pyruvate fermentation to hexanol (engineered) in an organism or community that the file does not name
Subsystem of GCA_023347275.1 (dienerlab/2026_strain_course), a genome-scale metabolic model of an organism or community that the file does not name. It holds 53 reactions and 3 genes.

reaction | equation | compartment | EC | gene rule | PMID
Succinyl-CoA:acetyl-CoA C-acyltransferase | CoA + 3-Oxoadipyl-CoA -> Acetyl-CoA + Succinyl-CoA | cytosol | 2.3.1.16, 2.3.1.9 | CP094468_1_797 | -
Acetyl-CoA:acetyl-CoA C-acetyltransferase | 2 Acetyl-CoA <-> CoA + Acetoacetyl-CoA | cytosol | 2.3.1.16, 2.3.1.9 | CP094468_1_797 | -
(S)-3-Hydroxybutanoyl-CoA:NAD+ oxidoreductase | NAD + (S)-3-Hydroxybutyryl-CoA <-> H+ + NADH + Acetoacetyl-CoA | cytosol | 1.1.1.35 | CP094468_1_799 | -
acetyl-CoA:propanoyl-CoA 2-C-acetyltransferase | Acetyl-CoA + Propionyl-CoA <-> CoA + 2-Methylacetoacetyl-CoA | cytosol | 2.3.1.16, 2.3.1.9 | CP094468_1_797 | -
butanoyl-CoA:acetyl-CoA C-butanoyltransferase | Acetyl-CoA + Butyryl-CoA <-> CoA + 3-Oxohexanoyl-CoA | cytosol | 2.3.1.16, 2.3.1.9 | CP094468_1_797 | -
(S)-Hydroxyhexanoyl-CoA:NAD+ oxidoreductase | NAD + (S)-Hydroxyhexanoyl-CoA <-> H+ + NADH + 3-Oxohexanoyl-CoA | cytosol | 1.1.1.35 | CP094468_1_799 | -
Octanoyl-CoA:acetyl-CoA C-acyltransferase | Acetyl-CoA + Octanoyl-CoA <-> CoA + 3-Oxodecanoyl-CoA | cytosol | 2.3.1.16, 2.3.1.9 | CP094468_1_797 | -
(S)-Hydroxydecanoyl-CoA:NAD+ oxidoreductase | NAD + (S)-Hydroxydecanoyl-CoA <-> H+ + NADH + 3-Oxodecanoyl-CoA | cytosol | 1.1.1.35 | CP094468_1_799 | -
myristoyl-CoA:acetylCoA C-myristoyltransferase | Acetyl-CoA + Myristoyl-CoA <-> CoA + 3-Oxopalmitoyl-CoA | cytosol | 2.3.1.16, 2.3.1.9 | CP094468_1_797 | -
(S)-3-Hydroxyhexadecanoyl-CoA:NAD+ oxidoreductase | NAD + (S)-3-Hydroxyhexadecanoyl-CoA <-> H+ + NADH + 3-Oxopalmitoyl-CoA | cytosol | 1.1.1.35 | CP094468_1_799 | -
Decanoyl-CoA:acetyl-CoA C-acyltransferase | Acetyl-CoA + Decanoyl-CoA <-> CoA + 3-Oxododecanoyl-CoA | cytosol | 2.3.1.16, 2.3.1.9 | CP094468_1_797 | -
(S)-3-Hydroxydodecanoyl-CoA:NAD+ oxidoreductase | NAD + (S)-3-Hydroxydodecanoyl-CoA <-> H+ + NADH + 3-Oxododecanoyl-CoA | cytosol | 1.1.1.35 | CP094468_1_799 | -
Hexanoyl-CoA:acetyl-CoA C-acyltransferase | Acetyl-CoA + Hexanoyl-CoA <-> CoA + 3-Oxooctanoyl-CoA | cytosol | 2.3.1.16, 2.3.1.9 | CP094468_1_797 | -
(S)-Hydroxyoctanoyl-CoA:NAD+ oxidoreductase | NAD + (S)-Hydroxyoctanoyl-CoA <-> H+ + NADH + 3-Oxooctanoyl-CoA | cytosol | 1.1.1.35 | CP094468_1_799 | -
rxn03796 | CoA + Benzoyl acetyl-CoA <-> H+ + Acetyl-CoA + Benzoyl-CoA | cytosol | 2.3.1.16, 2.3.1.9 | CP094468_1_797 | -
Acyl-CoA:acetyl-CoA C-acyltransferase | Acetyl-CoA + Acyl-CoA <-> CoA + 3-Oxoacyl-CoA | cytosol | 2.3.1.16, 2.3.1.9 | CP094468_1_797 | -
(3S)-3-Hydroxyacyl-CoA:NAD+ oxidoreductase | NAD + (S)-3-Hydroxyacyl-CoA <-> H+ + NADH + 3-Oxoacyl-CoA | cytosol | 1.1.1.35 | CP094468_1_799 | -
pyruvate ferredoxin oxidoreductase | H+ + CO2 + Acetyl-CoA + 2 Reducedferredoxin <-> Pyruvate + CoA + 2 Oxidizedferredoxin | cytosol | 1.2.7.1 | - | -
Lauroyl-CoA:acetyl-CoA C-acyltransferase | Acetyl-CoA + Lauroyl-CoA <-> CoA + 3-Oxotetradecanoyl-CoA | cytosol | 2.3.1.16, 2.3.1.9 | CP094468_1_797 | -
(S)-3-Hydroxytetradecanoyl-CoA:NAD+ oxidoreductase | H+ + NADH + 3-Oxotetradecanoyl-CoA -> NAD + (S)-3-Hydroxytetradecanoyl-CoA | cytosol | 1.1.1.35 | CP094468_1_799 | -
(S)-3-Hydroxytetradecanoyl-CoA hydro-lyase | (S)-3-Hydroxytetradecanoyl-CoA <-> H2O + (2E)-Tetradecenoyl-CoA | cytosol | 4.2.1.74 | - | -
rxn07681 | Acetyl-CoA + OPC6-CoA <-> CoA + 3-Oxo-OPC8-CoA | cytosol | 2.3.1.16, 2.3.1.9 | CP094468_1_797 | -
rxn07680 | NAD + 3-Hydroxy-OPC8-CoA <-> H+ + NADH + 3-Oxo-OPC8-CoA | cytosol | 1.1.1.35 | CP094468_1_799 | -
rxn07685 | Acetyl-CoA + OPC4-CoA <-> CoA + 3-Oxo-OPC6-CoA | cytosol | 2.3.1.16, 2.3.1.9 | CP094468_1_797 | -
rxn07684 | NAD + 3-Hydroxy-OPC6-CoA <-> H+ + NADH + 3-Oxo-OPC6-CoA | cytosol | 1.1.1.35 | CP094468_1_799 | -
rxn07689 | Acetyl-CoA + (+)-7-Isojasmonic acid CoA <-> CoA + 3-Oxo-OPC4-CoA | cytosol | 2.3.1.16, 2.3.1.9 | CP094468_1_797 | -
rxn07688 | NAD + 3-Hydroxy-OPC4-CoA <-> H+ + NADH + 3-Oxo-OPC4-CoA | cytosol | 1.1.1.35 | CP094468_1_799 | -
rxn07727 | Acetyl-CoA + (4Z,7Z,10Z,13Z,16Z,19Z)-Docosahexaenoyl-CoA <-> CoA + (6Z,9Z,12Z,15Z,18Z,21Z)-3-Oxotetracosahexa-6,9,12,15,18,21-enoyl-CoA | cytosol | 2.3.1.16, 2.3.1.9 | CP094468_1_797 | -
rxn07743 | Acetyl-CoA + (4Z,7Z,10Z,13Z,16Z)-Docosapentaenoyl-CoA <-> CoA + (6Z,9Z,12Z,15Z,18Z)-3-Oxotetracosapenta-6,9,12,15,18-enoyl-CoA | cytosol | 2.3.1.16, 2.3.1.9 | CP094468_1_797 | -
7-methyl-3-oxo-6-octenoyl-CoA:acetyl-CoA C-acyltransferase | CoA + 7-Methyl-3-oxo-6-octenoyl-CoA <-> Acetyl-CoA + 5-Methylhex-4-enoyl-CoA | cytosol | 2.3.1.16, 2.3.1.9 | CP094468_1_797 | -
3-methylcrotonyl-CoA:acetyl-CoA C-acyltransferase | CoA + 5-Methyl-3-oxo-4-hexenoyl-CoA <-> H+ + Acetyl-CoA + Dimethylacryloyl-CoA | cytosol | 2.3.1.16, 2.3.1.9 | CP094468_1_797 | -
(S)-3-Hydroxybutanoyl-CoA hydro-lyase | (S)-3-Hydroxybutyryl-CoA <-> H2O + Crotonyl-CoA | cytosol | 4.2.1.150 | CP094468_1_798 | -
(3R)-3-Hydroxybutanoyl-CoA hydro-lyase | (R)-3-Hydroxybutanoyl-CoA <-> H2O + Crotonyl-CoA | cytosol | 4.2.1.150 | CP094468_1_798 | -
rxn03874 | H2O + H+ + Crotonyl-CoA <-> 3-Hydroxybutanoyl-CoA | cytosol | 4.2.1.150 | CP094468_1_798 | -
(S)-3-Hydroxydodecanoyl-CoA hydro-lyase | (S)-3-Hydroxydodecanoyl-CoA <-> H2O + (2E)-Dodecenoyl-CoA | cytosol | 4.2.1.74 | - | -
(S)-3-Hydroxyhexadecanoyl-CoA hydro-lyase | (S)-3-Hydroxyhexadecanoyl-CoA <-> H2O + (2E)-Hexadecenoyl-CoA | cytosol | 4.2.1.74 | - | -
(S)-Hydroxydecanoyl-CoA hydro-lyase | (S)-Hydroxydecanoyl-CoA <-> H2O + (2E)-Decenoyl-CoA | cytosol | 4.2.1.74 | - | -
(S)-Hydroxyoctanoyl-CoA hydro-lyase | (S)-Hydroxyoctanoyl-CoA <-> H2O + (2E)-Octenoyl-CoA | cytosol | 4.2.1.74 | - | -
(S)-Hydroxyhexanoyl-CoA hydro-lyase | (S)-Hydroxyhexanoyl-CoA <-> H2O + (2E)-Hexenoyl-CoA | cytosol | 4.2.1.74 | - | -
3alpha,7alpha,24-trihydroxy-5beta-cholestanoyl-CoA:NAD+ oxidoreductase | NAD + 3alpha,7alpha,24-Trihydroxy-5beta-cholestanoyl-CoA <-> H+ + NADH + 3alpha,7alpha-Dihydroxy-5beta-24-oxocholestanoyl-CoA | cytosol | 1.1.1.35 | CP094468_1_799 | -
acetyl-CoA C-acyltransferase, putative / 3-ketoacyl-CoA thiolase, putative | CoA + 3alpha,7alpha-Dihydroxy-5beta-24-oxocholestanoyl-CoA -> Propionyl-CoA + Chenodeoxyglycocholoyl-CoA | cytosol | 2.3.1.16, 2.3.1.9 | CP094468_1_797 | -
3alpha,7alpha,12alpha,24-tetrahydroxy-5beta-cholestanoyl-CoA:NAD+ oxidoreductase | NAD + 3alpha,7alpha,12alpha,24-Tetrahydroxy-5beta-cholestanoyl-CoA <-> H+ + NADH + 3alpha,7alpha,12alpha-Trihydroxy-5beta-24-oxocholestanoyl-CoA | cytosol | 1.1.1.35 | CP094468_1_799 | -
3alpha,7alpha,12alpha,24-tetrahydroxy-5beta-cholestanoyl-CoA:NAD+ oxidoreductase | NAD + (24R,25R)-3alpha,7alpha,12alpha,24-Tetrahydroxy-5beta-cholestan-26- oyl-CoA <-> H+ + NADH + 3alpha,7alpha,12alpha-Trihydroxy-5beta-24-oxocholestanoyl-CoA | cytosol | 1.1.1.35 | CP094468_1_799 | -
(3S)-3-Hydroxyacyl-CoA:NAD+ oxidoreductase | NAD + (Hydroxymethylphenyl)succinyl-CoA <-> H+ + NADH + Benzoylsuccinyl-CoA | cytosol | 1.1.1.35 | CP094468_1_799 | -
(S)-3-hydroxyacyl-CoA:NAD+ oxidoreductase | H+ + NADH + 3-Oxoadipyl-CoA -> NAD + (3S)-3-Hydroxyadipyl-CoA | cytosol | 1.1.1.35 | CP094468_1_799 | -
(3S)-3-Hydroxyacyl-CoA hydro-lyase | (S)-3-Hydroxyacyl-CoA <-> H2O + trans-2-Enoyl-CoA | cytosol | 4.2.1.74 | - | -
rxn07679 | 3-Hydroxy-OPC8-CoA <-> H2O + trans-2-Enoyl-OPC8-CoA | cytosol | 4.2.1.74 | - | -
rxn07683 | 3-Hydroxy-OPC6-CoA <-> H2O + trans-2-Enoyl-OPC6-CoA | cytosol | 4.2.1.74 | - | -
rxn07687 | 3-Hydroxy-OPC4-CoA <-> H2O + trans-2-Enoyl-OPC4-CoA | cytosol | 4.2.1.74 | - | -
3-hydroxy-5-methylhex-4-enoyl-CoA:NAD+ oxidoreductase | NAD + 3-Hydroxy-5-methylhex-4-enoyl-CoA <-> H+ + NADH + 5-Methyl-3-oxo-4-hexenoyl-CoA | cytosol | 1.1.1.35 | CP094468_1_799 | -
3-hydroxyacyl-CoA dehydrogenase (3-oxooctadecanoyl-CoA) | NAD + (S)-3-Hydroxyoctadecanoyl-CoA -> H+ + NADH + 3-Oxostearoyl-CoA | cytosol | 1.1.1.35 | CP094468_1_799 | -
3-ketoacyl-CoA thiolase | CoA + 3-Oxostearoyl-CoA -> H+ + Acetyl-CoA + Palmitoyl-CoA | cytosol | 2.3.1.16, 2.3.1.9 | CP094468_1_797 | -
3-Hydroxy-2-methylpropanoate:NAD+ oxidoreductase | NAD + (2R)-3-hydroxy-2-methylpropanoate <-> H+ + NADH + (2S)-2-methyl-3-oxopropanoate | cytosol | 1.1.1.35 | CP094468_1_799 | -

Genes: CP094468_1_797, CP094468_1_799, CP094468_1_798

----------

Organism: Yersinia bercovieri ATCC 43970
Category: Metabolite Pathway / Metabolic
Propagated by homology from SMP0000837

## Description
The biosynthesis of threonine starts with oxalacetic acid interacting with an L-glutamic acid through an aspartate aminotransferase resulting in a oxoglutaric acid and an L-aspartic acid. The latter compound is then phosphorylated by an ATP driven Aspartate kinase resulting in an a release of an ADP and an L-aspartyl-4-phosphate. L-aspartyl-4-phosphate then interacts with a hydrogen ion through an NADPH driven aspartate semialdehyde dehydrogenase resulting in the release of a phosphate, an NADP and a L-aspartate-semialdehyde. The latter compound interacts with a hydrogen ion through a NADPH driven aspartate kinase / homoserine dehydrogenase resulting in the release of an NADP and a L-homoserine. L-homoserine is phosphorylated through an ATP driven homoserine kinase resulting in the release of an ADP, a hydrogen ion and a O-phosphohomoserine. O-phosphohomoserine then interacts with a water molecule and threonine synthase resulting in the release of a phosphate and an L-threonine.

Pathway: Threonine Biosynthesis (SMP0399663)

----------

All that should be written out is the stretch of lines above between the one holding "Acyl-CoA:acetyl-CoA C-acyltransferase |" and the one holding "NAD + (S)-3-Hydroxyacyl-CoA", inclusive, exactly as given.

Output below
Acyl-CoA:acetyl-CoA C-acyltransferase | Acetyl-CoA + Acyl-CoA <-> CoA + 3-Oxoacyl-CoA | cytosol | 2.3.1.16, 2.3.1.9 | CP094468_1_797 | -
(3S)-3-Hydroxyacyl-CoA:NAD+ oxidoreductase | NAD + (S)-3-Hydroxyacyl-CoA <-> H+ + NADH + 3-Oxoacyl-CoA | cytosol | 1.1.1.35 | CP094468_1_799 | -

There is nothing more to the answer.